*Task description*
Using the records below, write out again exactly the lines that begin at the line containing "Set type: biological term" and end at the line containing "Measurement: association by", and no other lines.

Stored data
__________________________________________________
Increased Lean Body Mass (MP:0003960)
Mus musculus, Enrichr library KOMP2 Mouse Phenotypes 2022

Set type: genes associated with a phenotype
Resource: https://www.mousephenotype.org/

Genes (284):
Mturn, Pcif1, Usp19, Vkorc1l1, Fbxl3, Nutm1, Tmem115, Scamp5, Cacna2d2, Rab3ip, Tifab, Prdm10, Pdzd8, Erap1, Pcdh18, Tff1, Herc3, Scarb2, Rbm22, Mrps35, Rreb1, Ino80d, Timm50, Ccdc122, Slc25a30,
Tmem72, Dhx40, Mta1, Fam163a, Fgl1, Cyba, Atp6v1d, Nrxn2, Hgsnat, Kif21b, Bscl2, Cyp27a1, Npepps, Dnajc14, Gys2, Ascc3, Tbc1d2b, Tnks, Gpld1, Sik1, Mtarc2, Spns1, Mettl18, Ptchd1, Dus2,
Dscc1, Nadk, Ddhd1, Chchd5, Ensa, Adora1, Neurl4, Aqp1, Ampd3, Abcc8, Fam117b, Lingo2, Acyp1, Rcan1, Plcb4, Mid1, Ncor2, Zbtb16, Klhl42, Col11a2, Dlgap4, Ablim1, Izumo1r, Auts2, Usp22,
Csmd3, Itch, Leprot, Tfeb, Slc24a3, Gngt2, Usp15, Sgms1, Galnt18, Sik3, Htr1b, Abcb11, Ctdspl2, Agl, Pdxp, Ydjc, Smagp, Ush1c, Chn1, Atp13a3, Rtbdn, Mlec, Ap1ar, Osbpl3, Gpr22,
Dclk2, Dynlrb2, Fnbp1l, Orc1, Camk1, Duoxa2, Chsy3, Tex261, Ncoa1, Bzw2, Gnas, Pcsk5, Rspo1, Zhx3, Slc29a3, Nrxn1, Myl3, Pudp, Pde1a, Exoc3, Ssh2, Plb1, Wrap53, Acbd5, Ccnd2,
Clpp, Trpc3, Efr3b, Per2, Zranb1, Emx1, Ckb, Gda, Dmd, Celsr1, Frmd5, Ehmt1, Dop1b, Krtap17-1, Kmt2a, Mysm1, Shisa7, Twist1, Chrna9, Clec3a, Cbx6, Gdap2, Kcnb1, Hspbap1, Abhd16a,
Arhgef4, Prkch, Fbxo11, Gsk3a, Ankrd9, Ttll1, Pbx3, Stx16, Mlx, Mthfd2l, Gkn2, Dipk1a, Mecom, Smyd5, Runx2, Secisbp2l, Xbp1, Cdh23, Sag, Syne2, Fkbp5, Ninj2, Peak1, Tfap4, Plekhm2,
Aqp3, Prelid2, Tcf7l2, Jmjd4, Adprs, Rad54l2, Cmtr2, Stim2, Nup37, Grik1, Snap29, Abcd3, Cnot7, Ptprd, Tmem248, Bnip2, Myo6, Akt2, Myo7a, Ik, Ap4e1, Dennd5b, Arid4b, Gpr65, Tmem260,
Fam161a, Cxcl5, Med23, Micu3, Dact3, Bhmt, Tat, Ccdc127, Mgme1, Rlbp1, Stard3nl, Slc51b, Foxp1, Cimip2c, Xylb, Phf5a, Gabra2, Lmod3, Wdr81, Peli1, Polb, Atp8b1, Epc1, Ifitm1, Oaf,
Vil1, Rrbp1, Otud3, Rasgrf1, Dlg4, Kdm4c, Dcun1d3, Elmo1, Cisd2, Cd300lg, Zswim1, Apbb3, Ptpn14, Kcne1, Ntrk2, Mettl24, Cdh10, Fahd2a, Natd1, Rnf10, Cidec, Pitpnc1, Cd200, Vsig4, Cibar1,
Tial1, Naa10, Lst1, Cand2, Spink14, Phf20l1, Ppp5c, Snap47, Ssbp2, Arsj, Lrrc41, Pfkm, Elmod1, Clcnkb, Adpgk, Tmem42, Fam120a, Tgm6, Mx1, Dock9, Prdm4, Copb2, Ogdh, Rnase10, Dbn1,
Retreg3, Ndufs3, Map3k1, Erp44, Setd1b, Dazap1, Trim29, Usp31, Gxylt2
Gene set: hoxa1
Organism: Homo sapiens
Source: Harmonizome dataset GeneRIF Biological Term Annotations
Set type: biological term
Association: gene-biological term associations from literature-supported statements describing functions of genes
Measurement: association by literature curation
homeobox A1. In vertebrates, the genes encoding the class of transcription factors called homeobox genes are found in clusters named A, B, C, and D on four separate chromosomes. Expression of these proteins is spatially and temporally regulated during embryonic development. This gene is part of the A cluster on chromosome 7 and encodes a DNA-binding transcription factor which may regulate gene expression, morphogenesis, and differentiation. The encoded protein may be involved in the placement of hindbrain segments in the proper location along the anterior-posterior axis during development. Two transcript variants encoding two different isoforms have been found for this gene, with only one of the isoforms containing the homeodomain region. [provided by RefSeq, Jul 2008] (NCBI Entrez Gene Database, 3198)

Genes (18):
BIRC5, CDH1, HOXA1, HOXB1, KDM3A, MIR100, MIR10A, MIR126, MIR17, MIR181C, MIR20A, PBX1, POU2F1, PTPRN2, RARB, STAT3, STAT5B, TNK2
__________________________________________________
*Solution to this task*
Set type: biological term
Association: gene-biological term associations from literature-supported statements describing functions of genes
Measurement: association by literature curation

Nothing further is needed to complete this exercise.